1778.15 (emmamglass/ProbioticsAndWomensHealth): Pyrimidine metabolism
Organism: Mycobacterium gordonae
46 reactions and 62 genes.
The model file names no subsystems; reactions are grouped by the subsystem or pathway that their identifiers have in BiGG, VMH, KEGG or MetaCyc.

- H2CO3 + H2O + 2 ATP + L-Glutamine => Carbamoylphosphate + 2 ADP + Phosphate + L-Glutamate + 2 H+ in the cytosol. CARBPSYN-RXN (EC 6.3.5.5), encoded by fsy:FsymDg_3316 or haxi:HAALTHF_04080n or mmi:MMAR_2198 or mkn:MKAN_26615.
- L-Aspartate + Carbamoylphosphate => N-Carbamoyl-L-aspartate + Phosphate + H+ in the cytosol. ASPCARBTRANS-RXN (EC 2.1.3.2), encoded by mpa:MAP_1115.
- H+ + N-Carbamoyl-L-aspartate <=> H2O + S-Dihydroorotate in the cytosol. Dihydroorotase (EC 3.5.2.3), encoded by mpa:MAP_1116.
- S-Dihydroorotate + Chinone <=> Orotate + Quinol in the cytosol. (S)-dihydroorotate:quinone oxidoreductase (EC 1.3.5.2), encoded by mmi:MMAR_3120.
- PPi + H+ + Orotidylic acid <=> PRPP + Orotate in the cytosol. OPRT (EC 2.4.2.10), encoded by mtu:Rv0382c.
- Uracil + PRPP => PPi + H+ + UMP in the cytosol. UMP diphosphorylase (EC 2.4.2.9), encoded by mfj:MFLOJ_12010 or mtu:Rv3309c.
- ATP + H+ + UMP <=> ADP + UDP in the cytosol. Ump Kinase (EC 2.7.4.14, 2.7.4.22, 2.7.4.4), encoded by mmal:CKJ54_16840 or mli:MULP_02253.
- H2O + UMP => Uridine + Phosphate in the cytosol. Rxnqt-4150 (EC 3.1.3.5), encoded by bana:BARAN1_0251.
- H2O + H+ + Cytidine <=> NH3 + Uridine in the cytosol. Cytidine Deaminase (EC 3.5.4.5), encoded by mmal:CKJ54_19885 or dau:Daud_2046.
- Orotidylic acid + H+ => UMP + CO2 in the cytosol. ODCase (EC 4.1.1.23), encoded by mkn:MKAN_26620.
- Hydracrylic acid + NADP <=> 3-Oxopropanoate + NADPH + H+ in the cytosol. 3-Hydroxypropionate:Nadp+ Oxidoreductase (EC 1.1.1.-, 1.1.1.298), encoded by bot:CIT37_28095 or non:NOS3756_26870 or theu:HPC62_14555 or tum:CBW65_02140 or age:AA314_00775.
- H2O + H+ + (2Z)-3-aminoprop-2-enoate <=> NH3 + 3-Oxopropanoate in the cytosol. R09983 (EC 3.5.1.-), encoded by pde:Pden_1042 or bos:BSY19_4401.
- (2Z)-3-(carbamoylamino)prop-2-enoate + H2O => (2Z)-3-aminoprop-2-enoate + H+ + Carbamate in the cytosol. Ureidoacrylate Amidohydrolase (EC 3.5.1.110), encoded by shz:shn_28850.
- (2Z)-3-(carbamoylamino)prop-2-eneperoxoic acid + H2O <=> (2Z)-3-aminoprop-2-eneperoxoic acid + H+ + Carbamate in the cytosol. (Z)-3-ureidoacrylate-peracid amidohydrolase (EC 3.5.1.-, 3.5.1.110), encoded by shz:shn_28850.
- 5-Methylcytosine + H2O + H+ <=> Thymine + NH3 in the cytosol. 5-Methylcytosine aminohydrolase (EC 3.5.4.1), encoded by sfa:Sfla_2548.
- Phosphate + Thymidine <=> deoxyribose-1-phosphate + Thymine in the cytosol. Thymidine:Phosphate Deoxy-Alpha-D-Ribosyltransferase (EC 2.4.2.2, 2.4.2.4), encoded by mkn:MKAN_20785.
- Phosphate + Deoxyuridine <=> Uracil + deoxyribose-1-phosphate in the cytosol. deoxyuridine:orthophosphate 2-deoxy-D-ribosyltransferase (EC 2.4.2.1, 2.4.2.23, 2.4.2.3), encoded by mkn:MKAN_20835 or mkn:MKAN_20785.
- Uracil + O2 + FMNH2 => (2Z)-3-(carbamoylamino)prop-2-eneperoxoic acid + FMN in the cytosol. Uracil,Fmnh2:Oxygen Oxidoreductase (Uracil Hydroxylating, Ring-Opening) (EC 1.14.99.46), encoded by avi:Avi_7126 or ssan:NX02_15970 or hea:HL652_16070 or dei:C4375_16505 or psea:WY02_01035.
- dCMP + H2O => Deoxycytidine + Phosphate in the cytosol. 5'-Nucleotidase (Dcmp) (EC 3.1.3.-, 3.1.3.5), encoded by bana:BARAN1_0251.
- H2O + H+ + Deoxycytidine <=> NH3 + Deoxyuridine in the cytosol. Deoxycytidine aminohydrolase (EC 3.5.4.14, 3.5.4.5), encoded by mmal:CKJ54_19885 or dau:Daud_2046.
- H2O + CMP => Cytidine + Phosphate in the cytosol. Cytidine-5'-Monophosphate Phosphohydrolase (EC 3.1.3.5, 3.1.3.91), encoded by bana:BARAN1_0251.
- ATP + CMP + H+ <=> ADP + CDP in the cytosol. Cytidylate Kinase (EC 2.7.4.14, 2.7.4.25), encoded by mli:MULP_02253.
- CDP + trdrd <=> dCDP + H2O + trdox in the cytosol. 2'-Deoxycytidine diphosphate:oxidized-thioredoxin 2'-oxidoreductase (EC 1.17.4.1), encoded by nno:NONO_c67650 or mkr:MKOR_38700 or mchi:AN480_04045 or mcx:BN42_41055 or pzi:CWO85_01355 or mavi:RC58_03400 or mcx:BN42_10278.
- ATP + H+ + dCMP <=> ADP + dCDP in the cytosol. Cytidylate Kinase (EC 2.7.4.14, 2.7.4.25), encoded by mli:MULP_02253.
- ATP + dCDP <=> ADP + dCTP in the cytosol. Dcdp Phosphotransferase (EC 2.7.4.6), encoded by mthn:4412656_02860.
- dCTP + H2O + H+ <=> dUTP + NH3 in the cytosol. Dctp Deaminase (EC 3.5.4.13), encoded by mmin:MMIN_20340.
- H2O + dUTP => PPi + 2 H+ + dUMP in the cytosol. Dutp Pyrophosphatase (EC 3.6.1.19, 3.6.1.23), encoded by mmae:MMARE11_42790 or gct:GC56T3_0826 or mkn:MKAN_25390 or mir:OCQ_13900.
- dUMP + FADH2 + 5-10-Methylenetetrahydrofolate <=> FAD + dTMP + Tetrahydrofolate in the cytosol. 5,10-Methylenetetrahydrofolate,Nadph:Dump C-Methyltransferase (EC 2.1.1.148), encoded by mxe:MYXE_31810.
- ATP + H+ + dTMP <=> dTDP + ADP in the cytosol. Thymidylate Kinase (EC 2.7.4.12, 2.7.4.13, 2.7.4.9), encoded by ace:Acel_1971 or myo:OEM_40950.
- ATP + dTDP <=> ADP + TTP in the cytosol. Dtdp Phosphotransferase (EC 2.7.4.6), encoded by mthn:4412656_02860.
- H2O + dTMP => Thymidine + Phosphate in the cytosol. 5'-nucleotidase (dTMP) (EC 3.1.3.35, 3.1.3.5), encoded by bana:BARAN1_0251.
- ATP + H+ + dUMP <=> ADP + dUDP in the cytosol. ATP:dUMP phosphotransferase (EC 2.7.4.4, 2.7.4.9), encoded by ace:Acel_1971 or myo:OEM_40950.
- UDP + trdrd <=> dUDP + H2O + trdox in the cytosol. 2'-Deoxyuridine 5'-diphosphate:oxidized-thioredoxin (EC 1.17.4.1), encoded by nno:NONO_c67650 or mkr:MKOR_38700 or mchi:AN480_04045 or mcx:BN42_41055 or pzi:CWO85_01355 or mavi:RC58_03400 or mcx:BN42_10278.
- ATP + dUDP <=> ADP + dUTP in the cytosol. Dudp Phosphotransferase (EC 2.7.4.6), encoded by mthn:4412656_02860.
- NADPH + H+ + trdox <=> NADP + trdrd in the cytosol. Thioredoxin Reductase (Nadph) (EC 1.6.4.5, 1.8.1.9), encoded by msa:Mycsm_06440 or myn:MyAD_13165 or mxe:MYXE_28560 or mhad:B586_16720 or cmr:Cycma_1744 or mkn:MKAN_27165 or mkn:MKAN_14755 or mkn:MKAN_27160 or mul:MUL_1479.
- 5-10-Methylenetetrahydrofolate + dUMP => dTMP + Dihydrofolate in the cytosol. 5,10-Methylenetetrahydrofolate:dUMP C-methyltransferase (EC 2.1.1.45), encoded by mfj:MFLOJ_14740.
- H2O + dUMP => Deoxyuridine + Phosphate in the cytosol. 5'-Nucleotidase (Dump) (EC 3.1.3.5), encoded by bana:BARAN1_0251.
- ATP + CDP <=> ADP + CTP in the cytosol. ATP:CDP phosphotransferase (EC 2.7.4.6), encoded by mthn:4412656_02860.
- CTP + H2O + H+ <=> UTP + NH3 in the cytosol. CTP aminohydrolase (EC 3.5.4.13), encoded by mmin:MMIN_20340.
- H2O + ATP + L-Glutamine + UTP => ADP + Phosphate + L-Glutamate + CTP + 2 H+ in the cytosol. CTP synthase (EC 6.3.4.2), encoded by hhm:BN341_18130 or mtu:Rv1699.
- ATP + NH3 + UTP => ADP + Phosphate + CTP + 2 H+ in the cytosol. Utp:Ammonia Ligase (Adp-Forming) (EC 6.3.4.2), encoded by hhm:BN341_18130 or mtu:Rv1699.
- ATP + UDP <=> ADP + UTP in the cytosol. ATP:UDP phosphotransferase (EC 2.7.4.6), encoded by mthn:4412656_02860.
- UppppU + H2O => UTP + H+ + UMP in the cytosol. P1,P4-Bis(5'-Uridyl)-Tetraphosphate Uridylohydrolase (EC 3.6.1.17), encoded by tth:TT_C1859.
- H2O + CMP <=> Cytosine + alpha-D-Ribose 5-phosphate in the cytosol. Cytidine-5'-Monophosphate Phosphoribohydrolase (EC 3.2.2.10), encoded by prag:EKN56_03970.
- Cytosine + H2O + H+ => NH3 + Uracil in the cytosol. Cytosine aminohydrolase (EC 3.5.4.1), encoded by sfa:Sfla_2548.
- 2'-Deoxy-5-hydroxymethylcytidine-5'-diphosphate + ATP <=> 2'-Deoxy-5-hydroxymethylcytidine-5'-triphosphate + ADP in the cytosol. Atp:2'-Deoxy-5-Hydroxymethylcytidine-5'-Diphosphate Phosphotransferase (EC 2.7.4.6), encoded by mthn:4412656_02860.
------------------------------------
**TASK DESCRIPTION**
Proceeding from the line containing "- dUMP + FADH2" through the line containing "- H2O + ATP", transcribe the lines above exactly, both end lines included.

**SOLUTION TO THE EXERCISE**
- dUMP + FADH2 + 5-10-Methylenetetrahydrofolate <=> FAD + dTMP + Tetrahydrofolate in the cytosol. 5,10-Methylenetetrahydrofolate,Nadph:Dump C-Methyltransferase (EC 2.1.1.148), encoded by mxe:MYXE_31810.
- ATP + H+ + dTMP <=> dTDP + ADP in the cytosol. Thymidylate Kinase (EC 2.7.4.12, 2.7.4.13, 2.7.4.9), encoded by ace:Acel_1971 or myo:OEM_40950.
- ATP + dTDP <=> ADP + TTP in the cytosol. Dtdp Phosphotransferase (EC 2.7.4.6), encoded by mthn:4412656_02860.
- H2O + dTMP => Thymidine + Phosphate in the cytosol. 5'-nucleotidase (dTMP) (EC 3.1.3.35, 3.1.3.5), encoded by bana:BARAN1_0251.
- ATP + H+ + dUMP <=> ADP + dUDP in the cytosol. ATP:dUMP phosphotransferase (EC 2.7.4.4, 2.7.4.9), encoded by ace:Acel_1971 or myo:OEM_40950.
- UDP + trdrd <=> dUDP + H2O + trdox in the cytosol. 2'-Deoxyuridine 5'-diphosphate:oxidized-thioredoxin (EC 1.17.4.1), encoded by nno:NONO_c67650 or mkr:MKOR_38700 or mchi:AN480_04045 or mcx:BN42_41055 or pzi:CWO85_01355 or mavi:RC58_03400 or mcx:BN42_10278.
- ATP + dUDP <=> ADP + dUTP in the cytosol. Dudp Phosphotransferase (EC 2.7.4.6), encoded by mthn:4412656_02860.
- NADPH + H+ + trdox <=> NADP + trdrd in the cytosol. Thioredoxin Reductase (Nadph) (EC 1.6.4.5, 1.8.1.9), encoded by msa:Mycsm_06440 or myn:MyAD_13165 or mxe:MYXE_28560 or mhad:B586_16720 or cmr:Cycma_1744 or mkn:MKAN_27165 or mkn:MKAN_14755 or mkn:MKAN_27160 or mul:MUL_1479.
- 5-10-Methylenetetrahydrofolate + dUMP => dTMP + Dihydrofolate in the cytosol. 5,10-Methylenetetrahydrofolate:dUMP C-methyltransferase (EC 2.1.1.45), encoded by mfj:MFLOJ_14740.
- H2O + dUMP => Deoxyuridine + Phosphate in the cytosol. 5'-Nucleotidase (Dump) (EC 3.1.3.5), encoded by bana:BARAN1_0251.
- ATP + CDP <=> ADP + CTP in the cytosol. ATP:CDP phosphotransferase (EC 2.7.4.6), encoded by mthn:4412656_02860.
- CTP + H2O + H+ <=> UTP + NH3 in the cytosol. CTP aminohydrolase (EC 3.5.4.13), encoded by mmin:MMIN_20340.
- H2O + ATP + L-Glutamine + UTP => ADP + Phosphate + L-Glutamate + CTP + 2 H+ in the cytosol. CTP synthase (EC 6.3.4.2), encoded by hhm:BN341_18130 or mtu:Rv1699.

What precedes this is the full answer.